Jiě shēnmì jīng shū 解深密經疏
Commentary on the Sūtra Explicating the Profound Mystery (Saṃdhinirmocana-sūtra-vyākhyā) commentary by 圓測 (Wǒnch’ǔk / Yuáncè, 撰)
About the work
X369 in nine fascicles (originally ten) is the principal Chinese-language commentary on [[KR6i0353|the Jiě shēnmì jīng 解深密經]] (T676), composed by the Silla-born Yogācāra master 圓測 (613–696), the senior of 玄奘’s two principal Chinese disciples and founder of the Xīmíng 西明 sub-school of Fǎxiàng / Cí’ēn Yogācāra. The text-block heading lists the commentary’s chapter-by-chapter table of contents matching 玄奘’s eight chapters of T676. Composed at Xīmíngsì 西明寺 in Cháng’ān between 玄奘’s 647 translation of the parent sūtra and 圓測’s death in 696.
Abstract
圓測’s commentary is the single most influential medieval exposition of the Saṃdhinirmocana and one of the most consequential works of Tang Yogācāra. It is preserved in the Chinese tradition only fragmentarily — fascicles 1–8 plus part of fascicle 10 (the commentary on the eighth and final chapter, Rúlái chéngsuǒzuò shì pǐn 如來成所作事品) — but the work survives complete in Tibetan translation as Dgongs pa nges par ‘grel pa’i rgya cher ‘grel pa (D 4016 / P 5517), commissioned by the Tibetan emperor Khri Srong-lde-btsan in the late eighth century. The Tibetan version was retro-translated into Chinese in the early twentieth century by Guānkōng 觀空 (1903–1989) to recover the missing fascicle 9. 圓測’s commentary is celebrated for two distinctive features: (1) its philological rigour, citing all four Chinese versions of the Saṃdhinirmocana (KR6i0352, KR6i0353, KR6i0355, KR6i0356) plus an acquaintance with Sanskrit terminology that probably came from 玄奘’s translation atelier; (2) its ecumenical engagement with rival exegeses, especially that of Kuījī / Cí’ēn 慈恩 (632–682) and the Yogācāra-bhūmi tradition, sometimes against the more rigid line of the orthodox Cí’ēn school. After 圓測’s death, Kuījī’s heirs charged 圓測 with “stealing” 玄奘’s lectures, and his works were partly suppressed in Cháng’ān. The commentary became foundational for Korean (Silla / Goryeo) and Japanese Hossō / Yogācāra exegesis. The composition window given here brackets 圓測’s mature scholarly career in Cháng’ān.

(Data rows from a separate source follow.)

[Reaction sequence 1]
(1) Acetyl-[acyl-carrier protein] + Malonyl-[acyl-carrier protein] => Acetoacetyl-[acp]. Acetyl-[acyl-carrier protein] + Malonyl-[acyl-carrier protein] <=> Acetoacetyl-[acp] + CO2 + Acyl-carrier protein (R04355, EC 2.3.1.179, 2.3.1.41). Catalysed by 3-oxoacyl-[acyl-carrier-protein] synthase I: A0256_07480; 3-oxoacyl-[acyl-carrier-protein] synthase II: A0256_02840, A0256_07490, A0256_07550, A0256_14945.
(2) Acetoacetyl-[acp] <=> (3R)-3-Hydroxybutanoyl-[acyl-carrier protein]. (3R)-3-Hydroxybutanoyl-[acyl-carrier protein] + NADP+ <=> Acetoacetyl-[acp] + NADPH + H+ (R04533, EC 1.1.1.100). Catalysed by 3-oxoacyl-[acyl-carrier protein] reductase: A0256_00830, A0256_02790, A0256_10860, A0256_22195, A0256_23815, A0256_23885.
(3) (3R)-3-Hydroxybutanoyl-[acyl-carrier protein] <=> But-2-enoyl-[acyl-carrier protein]. (3R)-3-Hydroxybutanoyl-[acyl-carrier protein] <=> But-2-enoyl-[acyl-carrier protein] + H2O (R04428, EC 4.2.1.59). Catalysed by 3-hydroxyacyl-[acyl-carrier-protein] dehydratase: A0256_07545, A0256_23825; UDP-3-O-[3-hydroxymyristoyl] N-acetylglucosamine deacetylase / 3-hydroxyacyl-[acyl-carrier-protein] dehydratase: A0256_05940.
(4) But-2-enoyl-[acyl-carrier protein] <=> Butyryl-[acp]. Butyryl-[acp] + NAD+ <=> But-2-enoyl-[acyl-carrier protein] + NADH + H+ (R04429, EC 1.3.1.9). Catalysed by enoyl-[acyl-carrier protein] reductase I: A0256_02380. Alternatively: Butyryl-[acp] + NADP+ <=> But-2-enoyl-[acyl-carrier protein] + NADPH + H+ (R04430, EC 1.3.1.10, 1.3.1.104). Catalysed by enoyl-[acyl-carrier protein] reductase I: A0256_02380; enoyl-[acyl-carrier protein] reductase III: A0256_07540.
(5) Butyryl-[acp] + Malonyl-[acyl-carrier protein] => 3-Oxohexanoyl-[acp]. Butyryl-[acp] + Malonyl-[acyl-carrier protein] <=> 3-Oxohexanoyl-[acp] + CO2 + Acyl-carrier protein (R04952, EC 2.3.1.179, 2.3.1.41). Catalysed by 3-oxoacyl-[acyl-carrier-protein] synthase I: A0256_07480; 3-oxoacyl-[acyl-carrier-protein] synthase II: A0256_02840, A0256_07490, A0256_07550, A0256_14945.
(6) 3-Oxohexanoyl-[acp] <=> (3R)-3-Hydroxyhexanoyl-[acyl-carrier protein]. (3R)-3-Hydroxyhexanoyl-[acyl-carrier protein] + NADP+ <=> 3-Oxohexanoyl-[acp] + NADPH + H+ (R04953, EC 1.1.1.100). Catalysed by 3-oxoacyl-[acyl-carrier protein] reductase: A0256_00830, A0256_02790, A0256_10860, A0256_22195, A0256_23815, A0256_23885.
(7) (3R)-3-Hydroxyhexanoyl-[acyl-carrier protein] <=> trans-Hex-2-enoyl-[acp]. (3R)-3-Hydroxyhexanoyl-[acyl-carrier protein] <=> trans-Hex-2-enoyl-[acp] + H2O (R04954, EC 4.2.1.59). Catalysed by 3-hydroxyacyl-[acyl-carrier-protein] dehydratase: A0256_07545, A0256_23825; UDP-3-O-[3-hydroxymyristoyl] N-acetylglucosamine deacetylase / 3-hydroxyacyl-[acyl-carrier-protein] dehydratase: A0256_05940.
(8) trans-Hex-2-enoyl-[acp] <=> Hexanoyl-[acp]. Hexanoyl-[acp] + NAD+ <=> trans-Hex-2-enoyl-[acp] + NADH + H+ (R04955, EC 1.3.1.9). Catalysed by enoyl-[acyl-carrier protein] reductase I: A0256_02380. Alternatively: Hexanoyl-[acp] + NADP+ <=> trans-Hex-2-enoyl-[acp] + NADPH + H+ (R04956, EC 1.3.1.10, 1.3.1.104). Catalysed by enoyl-[acyl-carrier protein] reductase I: A0256_02380; enoyl-[acyl-carrier protein] reductase III: A0256_07540.
(9) Hexanoyl-[acp] + Malonyl-[acyl-carrier protein] => 3-Oxooctanoyl-[acp]. Hexanoyl-[acp] + Malonyl-[acyl-carrier protein] <=> 3-Oxooctanoyl-[acp] + CO2 + Acyl-carrier protein (R04957, EC 2.3.1.179, 2.3.1.41). Catalysed by 3-oxoacyl-[acyl-carrier-protein] synthase I: A0256_07480; 3-oxoacyl-[acyl-carrier-protein] synthase II: A0256_02840, A0256_07490, A0256_07550, A0256_14945.
(10) 3-Oxooctanoyl-[acp] <=> (3R)-3-Hydroxyoctanoyl-[acyl-carrier protein]. (3R)-3-Hydroxyoctanoyl-[acyl-carrier protein] + NADP+ <=> 3-Oxooctanoyl-[acp] + NADPH + H+ (R04536, EC 1.1.1.100). Catalysed by 3-oxoacyl-[acyl-carrier protein] reductase: A0256_00830, A0256_02790, A0256_10860, A0256_22195, A0256_23815, A0256_23885.
(11) (3R)-3-Hydroxyoctanoyl-[acyl-carrier protein] <=> trans-Oct-2-enoyl-[acp]. (3R)-3-Hydroxyoctanoyl-[acyl-carrier protein] <=> trans-Oct-2-enoyl-[acp] + H2O (R04537, EC 4.2.1.59). Catalysed by 3-hydroxyacyl-[acyl-carrier-protein] dehydratase: A0256_07545, A0256_23825; UDP-3-O-[3-hydroxymyristoyl] N-acetylglucosamine deacetylase / 3-hydroxyacyl-[acyl-carrier-protein] dehydratase: A0256_05940.
(12) trans-Oct-2-enoyl-[acp] <=> Octanoyl-[acp]. Octanoyl-[acp] + NAD+ <=> trans-Oct-2-enoyl-[acp] + NADH + H+ (R04958, EC 1.3.1.9). Catalysed by enoyl-[acyl-carrier protein] reductase I: A0256_02380. Alternatively: Octanoyl-[acp] + NADP+ <=> trans-Oct-2-enoyl-[acp] + NADPH + H+ (R04959, EC 1.3.1.10, 1.3.1.104). Catalysed by enoyl-[acyl-carrier protein] reductase I: A0256_02380; enoyl-[acyl-carrier protein] reductase III: A0256_07540.
(13) Octanoyl-[acp] + Malonyl-[acyl-carrier protein] => 3-Oxodecanoyl-[acp]. Octanoyl-[acp] + Malonyl-[acyl-carrier protein] <=> 3-Oxodecanoyl-[acp] + CO2 + Acyl-carrier protein (R04960, EC 2.3.1.179, 2.3.1.41). Catalysed by 3-oxoacyl-[acyl-carrier-protein] synthase I: A0256_07480; 3-oxoacyl-[acyl-carrier-protein] synthase II: A0256_02840, A0256_07490, A0256_07550, A0256_14945.
(14) 3-Oxodecanoyl-[acp] <=> (3R)-3-Hydroxydecanoyl-[acyl-carrier protein]. (3R)-3-Hydroxydecanoyl-[acyl-carrier protein] + NADP+ <=> 3-Oxodecanoyl-[acp] + NADPH (R04534, EC 1.1.1.100). Catalysed by 3-oxoacyl-[acyl-carrier protein] reductase: A0256_00830, A0256_02790, A0256_10860, A0256_22195, A0256_23815, A0256_23885.
(15) (3R)-3-Hydroxydecanoyl-[acyl-carrier protein] <=> trans-Dec-2-enoyl-[acp]. (3R)-3-Hydroxydecanoyl-[acyl-carrier protein] <=> trans-Dec-2-enoyl-[acp] + H2O (R04535, EC 4.2.1.59). Catalysed by 3-hydroxyacyl-[acyl-carrier-protein] dehydratase: A0256_07545, A0256_23825; UDP-3-O-[3-hydroxymyristoyl] N-acetylglucosamine deacetylase / 3-hydroxyacyl-[acyl-carrier-protein] dehydratase: A0256_05940.
(16) trans-Dec-2-enoyl-[acp] <=> Decanoyl-[acp]. Decanoyl-[acp] + NAD+ <=> trans-Dec-2-enoyl-[acp] + NADH + H+ (R04961, EC 1.3.1.9). Catalysed by enoyl-[acyl-carrier protein] reductase I: A0256_02380. Alternatively: Decanoyl-[acp] + NADP+ <=> trans-Dec-2-enoyl-[acp] + NADPH + H+ (R04962, EC 1.3.1.10, 1.3.1.104). Catalysed by enoyl-[acyl-carrier protein] reductase I: A0256_02380; enoyl-[acyl-carrier protein] reductase III: A0256_07540.
(17) Decanoyl-[acp] + Malonyl-[acyl-carrier protein] => 3-Oxododecanoyl-[acp]. Decanoyl-[acp] + Malonyl-[acyl-carrier protein] <=> 3-Oxododecanoyl-[acp] + CO2 + Acyl-carrier protein (R04963, EC 2.3.1.179, 2.3.1.41). Catalysed by 3-oxoacyl-[acyl-carrier-protein] synthase I: A0256_07480; 3-oxoacyl-[acyl-carrier-protein] synthase II: A0256_02840, A0256_07490, A0256_07550, A0256_14945.
(18) 3-Oxododecanoyl-[acp] <=> (3R)-3-Hydroxydodecanoyl-[acyl-carrier protein]. (3R)-3-Hydroxydodecanoyl-[acyl-carrier protein] + NADP+ <=> 3-Oxododecanoyl-[acp] + NADPH + H+ (R04964, EC 1.1.1.100). Catalysed by 3-oxoacyl-[acyl-carrier protein] reductase: A0256_00830, A0256_02790, A0256_10860, A0256_22195, A0256_23815, A0256_23885.
(19) (3R)-3-Hydroxydodecanoyl-[acyl-carrier protein] <=> trans-Dodec-2-enoyl-[acp]. (3R)-3-Hydroxydodecanoyl-[acyl-carrier protein] <=> trans-Dodec-2-enoyl-[acp] + H2O (R04965, EC 4.2.1.59). Catalysed by 3-hydroxyacyl-[acyl-carrier-protein] dehydratase: A0256_07545, A0256_23825; UDP-3-O-[3-hydroxymyristoyl] N-acetylglucosamine deacetylase / 3-hydroxyacyl-[acyl-carrier-protein] dehydratase: A0256_05940.
(20) trans-Dodec-2-enoyl-[acp] <=> Dodecanoyl-[acyl-carrier protein]. Dodecanoyl-[acyl-carrier protein] + NAD+ <=> trans-Dodec-2-enoyl-[acp] + NADH + H+ (R04724, EC 1.3.1.9). Catalysed by enoyl-[acyl-carrier protein] reductase I: A0256_02380. Alternatively: Dodecanoyl-[acyl-carrier protein] + NADP+ <=> trans-Dodec-2-enoyl-[acp] + NADPH + H+ (R04725, EC 1.3.1.10, 1.3.1.104). Catalysed by enoyl-[acyl-carrier protein] reductase I: A0256_02380; enoyl-[acyl-carrier protein] reductase III: A0256_07540.
(21) Dodecanoyl-[acyl-carrier protein] + Malonyl-[acyl-carrier protein] => 3-Oxotetradecanoyl-[acp]. Dodecanoyl-[acyl-carrier protein] + Malonyl-[acyl-carrier protein] <=> 3-Oxotetradecanoyl-[acp] + CO2 + Acyl-carrier protein (R04726, EC 2.3.1.179, 2.3.1.41). Catalysed by 3-oxoacyl-[acyl-carrier-protein] synthase I: A0256_07480; 3-oxoacyl-[acyl-carrier-protein] synthase II: A0256_02840, A0256_07490, A0256_07550, A0256_14945.
(22) 3-Oxotetradecanoyl-[acp] <=> (3R)-3-Hydroxytetradecanoyl-[acyl-carrier protein]. (3R)-3-Hydroxytetradecanoyl-[acyl-carrier protein] + NADP+ <=> 3-Oxotetradecanoyl-[acp] + NADPH + H+ (R04566, EC 1.1.1.100). Catalysed by 3-oxoacyl-[acyl-carrier protein] reductase: A0256_00830, A0256_02790, A0256_10860, A0256_22195, A0256_23815, A0256_23885.
(23) (3R)-3-Hydroxytetradecanoyl-[acyl-carrier protein] <=> trans-Tetradec-2-enoyl-[acp]. (3R)-3-Hydroxytetradecanoyl-[acyl-carrier protein] <=> trans-Tetradec-2-enoyl-[acp] + H2O (R04568, EC 4.2.1.59). Catalysed by 3-hydroxyacyl-[acyl-carrier-protein] dehydratase: A0256_07545, A0256_23825; UDP-3-O-[3-hydroxymyristoyl] N-acetylglucosamine deacetylase / 3-hydroxyacyl-[acyl-carrier-protein] dehydratase: A0256_05940.
(24) trans-Tetradec-2-enoyl-[acp] <=> Tetradecanoyl-[acp]. Tetradecanoyl-[acp] + NAD+ <=> trans-Tetradec-2-enoyl-[acp] + NADH + H+ (R04966, EC 1.3.1.9). Catalysed by enoyl-[acyl-carrier protein] reductase I: A0256_02380. Alternatively: Tetradecanoyl-[acp] + NADP+ <=> trans-Tetradec-2-enoyl-[acp] + NADPH + H+ (R04967, EC 1.3.1.10, 1.3.1.104). Catalysed by enoyl-[acyl-carrier protein] reductase I: A0256_02380; enoyl-[acyl-carrier protein] reductase III: A0256_07540.
(25) Tetradecanoyl-[acp] + Malonyl-[acyl-carrier protein] => 3-Oxohexadecanoyl-[acp]. Tetradecanoyl-[acp] + Malonyl-[acyl-carrier protein] <=> 3-Oxohexadecanoyl-[acp] + CO2 + Acyl-carrier protein (R04968, EC 2.3.1.179, 2.3.1.41). Catalysed by 3-oxoacyl-[acyl-carrier-protein] synthase I: A0256_07480; 3-oxoacyl-[acyl-carrier-protein] synthase II: A0256_02840, A0256_07490, A0256_07550, A0256_14945.
(26) 3-Oxohexadecanoyl-[acp] <=> (3R)-3-Hydroxypalmitoyl-[acyl-carrier protein]. (3R)-3-Hydroxypalmitoyl-[acyl-carrier protein] + NADP+ <=> 3-Oxohexadecanoyl-[acp] + NADPH + H+ (R04543, EC 1.1.1.100). Catalysed by 3-oxoacyl-[acyl-carrier protein] reductase: A0256_00830, A0256_02790, A0256_10860, A0256_22195, A0256_23815, A0256_23885.
(27) (3R)-3-Hydroxypalmitoyl-[acyl-carrier protein] <=> trans-Hexadec-2-enoyl-[acp]. (3R)-3-Hydroxypalmitoyl-[acyl-carrier protein] <=> trans-Hexadec-2-enoyl-[acp] + H2O (R04544, EC 4.2.1.59). Catalysed by 3-hydroxyacyl-[acyl-carrier-protein] dehydratase: A0256_07545, A0256_23825; UDP-3-O-[3-hydroxymyristoyl] N-acetylglucosamine deacetylase / 3-hydroxyacyl-[acyl-carrier-protein] dehydratase: A0256_05940.
(28) trans-Hexadec-2-enoyl-[acp] <=> Hexadecanoyl-[acp]. Hexadecanoyl-[acp] + NAD+ <=> trans-Hexadec-2-enoyl-[acp] + NADH + H+ (R04969, EC 1.3.1.9). Catalysed by enoyl-[acyl-carrier protein] reductase I: A0256_02380. Alternatively: Hexadecanoyl-[acp] + NADP+ <=> trans-Hexadec-2-enoyl-[acp] + NADPH + H+ (R04970, EC 1.3.1.10, 1.3.1.104). Catalysed by enoyl-[acyl-carrier protein] reductase I: A0256_02380; enoyl-[acyl-carrier protein] reductase III: A0256_07540.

Related canonical texts: parent sūtra KR6i0353 (T676); related recensions KR6i0352 (T675), KR6i0355 (T677), KR6i0356 (T678), KR6i0357 (T679).
Translations and research
- Cheng, Sŏng-bon (Sungtaek Cho). The Foreign Monk and the Foreign Emperor: Wǒnch’ǔk and the Ideal of Buddhist Transnationalism in Tang China. (Doctoral dissertation, Harvard, 1999.)
- Inaba Shōju 稲葉正就. Enjiki Gejinmikkyō-sho sanitsubu no kanbun yaku 円測『解深密経疏』散逸部の漢文訳. Kyoto, 1949 — the standard reconstruction of the missing chapter 8 commentary from Tibetan.
- Powers, John. Two Commentaries on the Saṃdhinirmocana-sūtra by Asaṅga and Jñānagarbha. Lewiston: Edwin Mellen, 1992. Frames Wǒnch’ǔk’s commentary against the Indian commentarial tradition.
- Cuevas, Bryan, & Kurtis Schaeffer (eds). Power, Politics, and the Reinvention of Tradition: Tibet in the Seventeenth and Eighteenth Centuries. Brill, 2006 (background to the Tibetan transmission of the text).
Other points of interest
The Tibetan translation of 圓測’s commentary was the principal Yogācāra textbook used by Tsong-kha-pa (1357–1419) and the dGe-lugs-pa school for instruction on the Saṃdhinirmocana; thus a Sino-Korean Yogācāra commentary written at Cháng’ān in the seventh century became the canonical Tibetan exposition of the same sūtra. The exception to its scholarly reputation is the Sòng gāosēng zhuàn 宋高僧傳 (KR6r0054, T2061, fasc. 4) accusing 圓測 of bribing the gatekeeper to eavesdrop on 玄奘’s lectures on the Yogācārabhūmi — a story that reflects the lineage politics of the post-玄奘 Cháng’ān Yogācāra schools more than 圓測’s actual conduct.